Bartolomé Esteban Murillo

    “Jóvenes jugando a los dados”, pintura barroca de Bartolomé Esteban Murillo

    Bartolomé Esteban Murillo (1617-1682) pintor español; es una de las figuras artísticas más destacadas del periodo barroco. Maestro de temas religiosos, plasmó con fidelidad los nuevos designios de la Contrarreforma, creando un nuevo modelo de representación religiosa. Entre sus obras más famosas se encuentran las dedicadas al tema de la Inmaculada Concepción.

    Bartolomé Esteban Murillo nació en Sevilla (España) el 31 de diciembre de 1617. Su formación fue algo tardía, pues con diecinueve años entró en el taller del pintor Juan del Castillo.

    En la década de 1650 viajó a Madrid, donde conoció a Alonso Cano y a Zurbarán, al tiempo que pudo estudiar la obra de Rubens y Van Dyck. Se presume asimismo que también pudo coincidir en algún momento con Velázquez. No obstante, su gran éxito se produjo en Sevilla, donde desarrollaría la mayor parte de su producción y donde en 1660 fue nombrado Presidente de la Academia de Dibujo.

    En sus comienzos Murillo mostró un estilo clásico heredero de la tradición renacentista. A esta época pertenecen La Virgen con fray Laurencio, San Francisco y santo Tomás y La Virgen entregando el Rosario a santo Domingo, ambas de 1638.

    A partir de 1646 derivó hacia el tenebrismo y el realismo de Ribera y Zurbarán. En sus cuadros utilizó tipos y personajes vulgares y anónimos al estilo también de Caravaggio, como mendigos, pícaros, enfermos y otros desheredados. Ejemplos de este nuevo lenguaje son Niños espulgándose o Dos niños comiendo melón y uvas, pintados en 1650, la Sagrada familia del pajarito y Niños jugando a los dados.

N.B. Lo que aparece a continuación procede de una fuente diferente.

Gut microbiome atlas model msp_0813: Steroid hormone biosynthesis
Organism: unclassified Muribaculaceae (metagenomic species pangenome msp_0813)
7 reactions.
The model file names no subsystems; reactions are grouped by the subsystem or pathway that their identifiers have in BiGG, VMH, KEGG or MetaCyc.

- NADPH + H+ + Progesterone -> NADP + 5alpha-Pregnane-3,20-dione in the cytosol. 5alpha-pregnane-3,20-dione:NADP+ 5-oxidoreductase (EC 1.3.1.30), no gene assigned.
- H2O + Estrone 3-sulfate -> Sulfate + H+ + Estrone in the cytosol. Estrone 3-sulfate sulfohydrolase (EC 3.1.6.1), no gene assigned.
- NADH + H+ + Urocortisone -> NAD + Cortolone in the cytosol. Cortolone:NAD+ oxidoreductase (EC 1.1.1.53), no gene assigned.
- NADH + H+ + Urocortisol -> NAD + Cortol in the cytosol. Cortol:NAD+ oxidoreductase (EC 1.1.1.53), no gene assigned.
- NADH + H+ + 5beta-Pregnane-3alpha,21-diol-11,20-dione -> NAD + 3alpha,20alpha,21-Trihydroxy-5beta-pregnane-11-one in the cytosol. 3alpha,20alpha,21-Trihydroxy-5beta-pregnane-11-one:NAD+ (EC 1.1.1.53), no gene assigned.
- NADH + H+ + 3alpha-Hydroxy-5beta-pregnane-20-one -> NAD + Diol in the cytosol. Pregnanediol:NAD+ oxidoreductase (EC 1.1.1.53), no gene assigned.
- NADPH + H+ + DOC <-> NADP + Allopregnane-21-ol-3,20-dione in the cytosol. 5alpha-Dihydrodeoxycorticosterone:NADP+ 5-oxidoreductase (EC 1.3.1.30), no gene assigned.
One subsystem of EMBL GEMs Lactobacillus harbinensis DSM 16991, a genome-scale metabolic model of Lactobacillus harbinensis DSM 16991: 37 reactions and 17 genes.
The model file names no subsystems; reactions are grouped by the subsystem or pathway that their identifiers have in BiGG, VMH, KEGG or MetaCyc.

1. Acetaldehyde reversible transport
   Acetaldehyde [extracellular space] <=> Acetaldehyde [cytosol]
   Genes: spontaneous

2. L arganine reversible transport via proton symport
   L-Arginine [extracellular space] + H+ [extracellular space] => L-Arginine [cytosol] + H+ [cytosol]
   Genes: WP_027828693.1

3. Butyrate transport via proton symport, reversible
   Butyrate (n-C4:0) [extracellular space] + H+ [extracellular space] <=> Butyrate (n-C4:0) [cytosol] + H+ [cytosol]

4. Benzoate transport (diffusion)
   Benzoate [extracellular space] <=> Benzoate [cytosol]
   Genes: spontaneous

5. Choline transport via proton symport
   Choline [extracellular space] + H+ [extracellular space] <=> Choline [cytosol] + H+ [cytosol]

6. Citrate transport via succinate antiport
   Succinate [cytosol] + Citrate [extracellular space] => Citrate [cytosol] + Succinate [extracellular space]

7. CO2 transporter via diffusion
   CO2 [extracellular space] <=> CO2 [cytosol]
   Genes: spontaneous

8. Carnitine/butyrobetaine antiporter
   Gamma-butyrobetaine [cytosol] + L-Carnitine [extracellular space] => L-Carnitine [cytosol] + Gamma-butyrobetaine [extracellular space]

9. Deoxyribose transport via ABC system
   ATP [cytosol] + H2O [cytosol] + Deoxyribose [extracellular space] => ADP [cytosol] + H+ [cytosol] + Phosphate [cytosol] + Deoxyribose [cytosol]

10. Ethanolamine transport via diffusion  extracellular
   Ethanolamine [extracellular space] <=> Ethanolamine [cytosol]

11. L-fucose transport via proton symport
   L-Fucose [extracellular space] + H+ [extracellular space] <=> L-Fucose [cytosol] + H+ [cytosol]

12. Glyceraldehyde facilitated diffusion
   D-Glyceraldehyde [extracellular space] <=> D-Glyceraldehyde [cytosol]
   Genes: FMM01_RS11985

13. Glycerol transport via channel
   Glycerol [cytosol] <=> Glycerol [extracellular space]
   Genes: FMM01_RS05050 or FMM01_RS11985

14. Glycine reversible transport via proton symport
   Glycine [extracellular space] + H+ [extracellular space] <=> Glycine [cytosol] + H+ [cytosol]
   Genes: WP_027828769.1

15. Guanine reversible transport via proton symport
   Guanine [extracellular space] + H+ [extracellular space] => Guanine [cytosol] + H+ [cytosol]
   Genes: FMM01_RS08000

16. H2O transport via diffusion
   H2O [extracellular space] <=> H2O [cytosol]
   Genes: spontaneous

17. H2St
   Hydrogen sulfide [extracellular space] <=> Hydrogen sulfide [cytosol]
   Genes: spontaneous

18. Hypoxanthine reversible transport via proton symport
   H+ [extracellular space] + Hypoxanthine [extracellular space] => H+ [cytosol] + Hypoxanthine [cytosol]
   Genes: FMM01_RS08000

19. Indole transport via proton symport, reversible
   H+ [extracellular space] + Indole [extracellular space] <=> H+ [cytosol] + Indole [cytosol]

20. Potassium reversible transport  via proton symport
   H+ [extracellular space] + Potassium [extracellular space] => H+ [cytosol] + Potassium [cytosol]
   Genes: WP_027828218.1 or WP_051225427.1

21. Lactose transport via proton symport
   H+ [extracellular space] + Lactose [extracellular space] <=> H+ [cytosol] + Lactose [cytosol]

22. LYStiDF
   L-Lysine [extracellular space] <=> L-Lysine [cytosol]

23. Melibiose transport in via symport
   H+ [extracellular space] + Melibiose [extracellular space] => H+ [cytosol] + Melibiose [cytosol]
   Genes: WP_081674548.1

24. Sodium proton antiporter  HNA is 11
   Sodium [cytosol] + H+ [extracellular space] => H+ [cytosol] + Sodium [extracellular space]
   Genes: WP_027827485.1 or FMM01_RS06740 or WP_027829559.1

25. Sodium proton antiporter (H:NA is 1.5)
   2 Sodium [cytosol] + 3 H+ [extracellular space] => 3 H+ [cytosol] + 2 Sodium [extracellular space]
   Genes: WP_027828305.1

26. Nicotinamide acid uptake
   Nicotinamide [extracellular space] => Nicotinamide [cytosol]

27. Ammonia reversible transport
   Ammonium [extracellular space] <=> Ammonium [cytosol]
   Genes: WP_027829263.1 or spontaneous

28. NMN transport via NMN glycohydrolase, EC 3.2.2.14
   H2O [cytosol] + NMN [extracellular space] => H+ [cytosol] + Nicotinamide [cytosol] + Alpha-D-Ribose 5-phosphate [cytosol]

29. O2 transport  diffusion
   O2 [extracellular space] <=> O2 [cytosol]
   Genes: spontaneous

30. Pantothenate reversible transport via proton symport
   H+ [extracellular space] + (R)-Pantothenate [extracellular space] <=> H+ [cytosol] + (R)-Pantothenate [cytosol]

31. Putrescine/ornithine antiporter
   Ornithine [cytosol] + Putrescine [extracellular space] <=> Putrescine [cytosol] + Ornithine [extracellular space]
   Genes: FMM01_RS15690

32. L-serine via sodium symport
   Sodium [extracellular space] + L-Serine [extracellular space] => Sodium [cytosol] + L-Serine [cytosol]
   Genes: sstT

33. Spermidine transport out via proton antiport
   Spermidine [cytosol] + H+ [extracellular space] => H+ [cytosol] + Spermidine [extracellular space]
   Genes: WP_027828307.1

34. Thiamine transport in via proton symport
   H+ [extracellular space] + Thiamin [extracellular space] => H+ [cytosol] + Thiamin [cytosol]

35. L-threonine  via sodium symport
   Sodium [extracellular space] + L-Threonine [extracellular space] => Sodium [cytosol] + L-Threonine [cytosol]
   Genes: sstT

36. Urea transport via facilitate diffusion
   Urea [extracellular space] <=> Urea [cytosol]
   Genes: FMM01_RS11985

37. Xanthine reversible transport
   Xanthine [extracellular space] <=> Xanthine [cytosol]
   Genes: WP_027828907.1

Genes: WP_027828693.1, FMM01_RS11985, FMM01_RS05050, WP_027828769.1, FMM01_RS08000, WP_027828218.1, WP_051225427.1, WP_081674548.1, WP_027827485.1, FMM01_RS06740, WP_027829559.1, WP_027828305.1, WP_027829263.1, FMM01_RS15690, sstT, WP_027828307.1, WP_027828907.1

Subsystem: Transport, extracellular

    Hacia 1654 su lenguaje cambió de nuevo y su pintura dio un giro hacia la luz, el brillo, la paleta pastosa y las composiciones equilibradas que lo alejaban del dramatismo barroco. A partir de entonces la dulzura, la serenidad y la gracia se apoderaron del espíritu de los personajes representados por Murillo, la mayoría de ellos protagonistas de temas religiosos.

    De este periodo son la Virgen del Rosario, Magdalena Penitente, la Adoración de los pastores, la Virgen y san Bernardo, San Ildefonso, San Isidoro y La Visión de san Antonio de Padua. En 1656 pintó también una de sus Inmaculadas más atractivas, la Inmaculada de El Escorial, con su bello rostro adolescente y sus grandes ojos mirando hacia arriba; una novedad iconográfica, ya que la tradición representó siempre a la Inmaculada dirigiendo la mirada hacia abajo. Asimismo, el cuidado del dibujo aportaba monumentalidad y entidad a la composición.

    Para 1660 el estilo de Murillo había quedado ya plenamente definido. La claridad lumínica y suavidad cromática, la delicadeza y gracia femenina, la soltura del pincel y la vaporosidad y la luz blanquecina que daba cierto aire de irrealidad, fueron las características que inundarían desde ahora sus obras, como en el caso del Nacimiento de la Virgen.

    Otro tema que suscitó mucho interés en Murillo, aparte de las Inmaculadas, fue la infancia, que representó en la serie acerca de la infancia de Jesús y, desde el punto de vista popular, a través de niños jugando en la calle o pícaros comiendo. San Juanito con el cordero, San Juan Bautista niño, ambos de1660, Los niños de la Concha, Niños comiendo pastel, Tres niños o Invitación al juego de pelota a pala, todos de 1670, son algunos ejemplos.

    Entre las inmaculadas más bellas de los últimos años está la Inmaculada de Soult (1678). La composición triangular muestra a una Virgen de belleza idealizada que preside el centro de la misma. Su aparente estatismo contrasta con el movimiento de los querubines, representados al más puro estilo Murillo, con los mofletes redondos y sonrosados.

    La última obra de Murillo, el retablo de los Capuchinos de Cádiz, quedó inacabada, pues en 1682 Murillo murió al caerse de un andamio cuando trabajaba sobre la misma.